Stephanie A. Salomone, Ph.D., chair

Faculty: Callender, Goldwynn, Hallstrom, Hill, Huyvaert, James, Kotas, Lee, McCoy, McQuesten, Nordstrom, Peterson, Salomone, Swinyard, Wootton

Mathematics is a gateway to virtually every human endeavor. It lays the foundation for the study and practice of physics, chemistry, engineering, and computer science and has proven to be an essential tool not only in biology, ecology, medicine, and economics, but also in management, marketing, and politics. Our professors conduct research in pure mathematics and apply mathematics and statistics to research in biology, physics, robotics, ecology and business. Every math major can work one-on-one with professors, often on independent study or even research projects. Mathematics majors learn problem-solving and analytical skills preparing them for leadership in a wide variety of disciplines.

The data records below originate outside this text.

Column: mmc2.xlsx-Table_S1-skyblue
Genes (115): ABCC2, ACHE, ADARB1, ANKRD30B, ARF3, ATP8A1, BKGD, CACNB3, CBLN1, CCDC78, CCN5, CCNT1, CD226, CEP295, CERS6, CFAP47, CISD1, CKMT2, CNTF, CNTN3, COX15, COX6B1, CPA2, CRYL1, CUTC, DCAF12L2, DDX23, DNAAF9, DPH5, ELAVL4, EMP1, FAM181B, FBXO10, FRMD4B, FRYL, GAL, GASK1B, GBA2, GOT1, GPAT4, GPI, H2AC15, HFM1, HKDC1, KAT6A, KCTD6, KDM4D, LAMA1, MAB21L4, MACC1, MANSC1, MBNL2, MCRS1, MED17, MID1, MRE11, MRGPRX3, MRGPRX4, MYRIP, NES, NEXMIF, PCCA, PDE11A, PDHB, PFKM, PNLDC1, PNLIPRP2, PPFIBP2, PRPF40B, RAB21, RAPGEF3, RBM20, RHPN2, RNASET2, RNF212, RPAP3, SAGE1, SASS6, SCIN, SLC35A3, SLC36A4, SLC48A1, SLC4A11, SLC71A1, SOSTDC1, SPAG11A, SPAG9, SPP1, SSBP4, STARD4, SVIL, SYTL2, SYTL5, TAF1D, TBC1D4, TBXT, TESK1, TGDS, TLR6, TMBIM6, TMEM106C, TMX4, TPD52L1, TRIM9, TSPAN4, TXK, UBR4, UNKL, VDAC3, WDR90, WNT10B, ZNF385B, ZNF541, ZNF667, ZNF681

Column: mmc2.xlsx-Table_S1-darkgreen
Genes (156): ABCC3, ABHD5, AGPAT4, AKAP3, AKR1C3, AMIGO2, ANO10, ANTXR2, APBB1IP, ARHGAP44, ARL4C, ARL8B, ARPC4, ASB5, ATG7, BEX1, BMP1, BRK1, C1QTNF2, CAB39, CACNA2D3, CADM2, CAMK2N1, CAP1, CAVIN3, CCDC152, CLEC2L, CLEC4F, CLTB, CMTM6, CNTN4, CPT1A, CYP26B1, CYP2S1, DMPK, DOCK3, DYNC1LI1, EHD2, ENPEP, EOGT, EREG, ERMN, FGD5, FOXJ2, FOXL2, GAS2L1, GBE1, GDA, GLB1L, GPR39, GPRC5C, HRH1, HS6ST3, HSD3B7, IGFN1, INMT, ITGA2, ITGA3, ITGA5, ITGB5, ITGBL1, ITPR3, KANK2, KCNJ15, KCTD4, KIAA1217, KIAA1671, KLF4, KRT15, KRT5, KRT75, LAMC2, LDLR, LMNA, LOXL2, LRFN4, LRP1, LRRC2, MAGEA11, MAGEB2, MBOAT7, MC3R, MGST1, MMP26, MT4, MUC1, MYO7B, MYT1L, NAA11, NETO2, NGEF, NGLY1, NHS, NLRC5, NPC1, NR2C2, NRP1, OGG1, OLFML2B, OXSR1, PALLD, PARM1, PARP3, PCED1B, PCNX2, PCSK7, PDCD6IP, PHKG2, PKIB, PLCXD3, PLP2, PPP1CA, RAB5A, RAF1, RERGL, RFTN1, RHOA, RIN1, RRAD, RTL6, RUNX2, RUSC1, S100A11, S100A5, SCN9A, SERPINB3, SERPINB4, SH3RF3, SHISAL1, SLC14A1, SLC25A20, SLC6A6, SLCO2A1, SNX7, SOX7, SSTR1, SSX1, SSX3, STC1, STK32B, TADA3, TATDN2, TGFBR2, TMEM158, TNFRSF21, TRIOBP, TWIST2, TYMP, UBA3, VAT1L, VSNL1, WDR1, WFDC3, WNT9A, ZMAT4, ZNF385D

Column: mmc2.xlsx-Table_S1-royalblue
Genes (167): ABCC4, ADAMTS19, AHRR, ASGR1, ATP23, AVIL, BEND6, BEST3, BMP2, BPGM, BRD9, CALCRL, CALHM5, CALHM6, CANT1, CCDC127, CCDC71L, CCND1, CCT2, CDK4, CHD2, CHGB, CHRM2, CLPTM1L, CNOT2, CNPY2, COL7A1, CPED1, CROT, CSF1R, CTDSP2, CTNND2, CTSC, CXCL10, CXCL11, CYP39A1, DCBLD1, DKK2, DNAH5, DNAJC21, DRD1, DTX3, EEF1AKMT3, ETAA1, EXOC3, FOXF1, FRK, FRS2, FUCA1, GABRA2, GALNT7, GNS, GOPC, GPX7, HINT3, HIPK2, HMGA2, HS6ST2, HSD17B2, HSPB3, IDO1, IFIT2, IFNE, IL7R, IMMT, IRX4, KCND2, KLHL4, KPNA5, KRTAP3-1, LDAF1, LHX8, LIPG, LOXL1, LPCAT1, LRCH2, LRIG3, LRP1B, LRRN3, LURAP1L, MAML2, MAN1A1, MDM2, METTL1, MFAP4, MRPL36, MSC, MUC19, MUSK, MYRFL, NDUFS6, NEDD4, NEFL, NRG1, NUP107, ORC4, OS9, PAMR1, PAPPA, PAX6, PDCD6, PERP, PIEZO2, PIP4K2C, PITX1, PLEKHA6, PLEKHM1, PLK2, PMAIP1, PPHLN1, PRDM1, PSG4, PSG7, PSG9, PTCD3, PTPRB, PTPRK, PTPRN, PTPRR, PWWP3B, RAB10, RAB3IP, RAD1, RAI14, RAP2C, RBM24, RBM4, RGCC, SAMTOR, SDHA, SDK1, SEMA3A, SH3BP4, SLC12A7, SLC16A14, SLC27A6, SLC35F3, SPANXB1, SST, STT3A, SYCE1L, TBC1D32, TBK1, TCEAL7, TCF21, TENM1, TMEM25, TMEM52B, TNFRSF11B, TPST1, TRIM16, TRIP13, TSFM, TSLP, TSPAN31, TTC29, TVP23B, UBE2Z, VWA5A, WDR36, WIF1, WNT5A, YTHDF1, ZCRB1, ZFP42, ZNF512, ZNF540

Since students study mathematics for a variety of reasons, the mathematics department offers both bachelor of arts (B.A.) and bachelor of science (B.S.) degrees. The B.A. degree is appropriate for those majoring in mathematics as part of a broader interdisciplinary program or for those pursuing a second major in science, engineering, business, the humanities, or education. The B.S. degree is intended for students who want an in-depth mathematical training in preparation for a professional career in mathematics or a closely related field. In particular, students planning to attend graduate school in mathematics, applied mathematics or a mathematically intensive scientific field should strongly consider the B.S. degree. As well, a large number of University of Portland engineering, physics, and chemistry students choose to obtain at least a minor in mathematics.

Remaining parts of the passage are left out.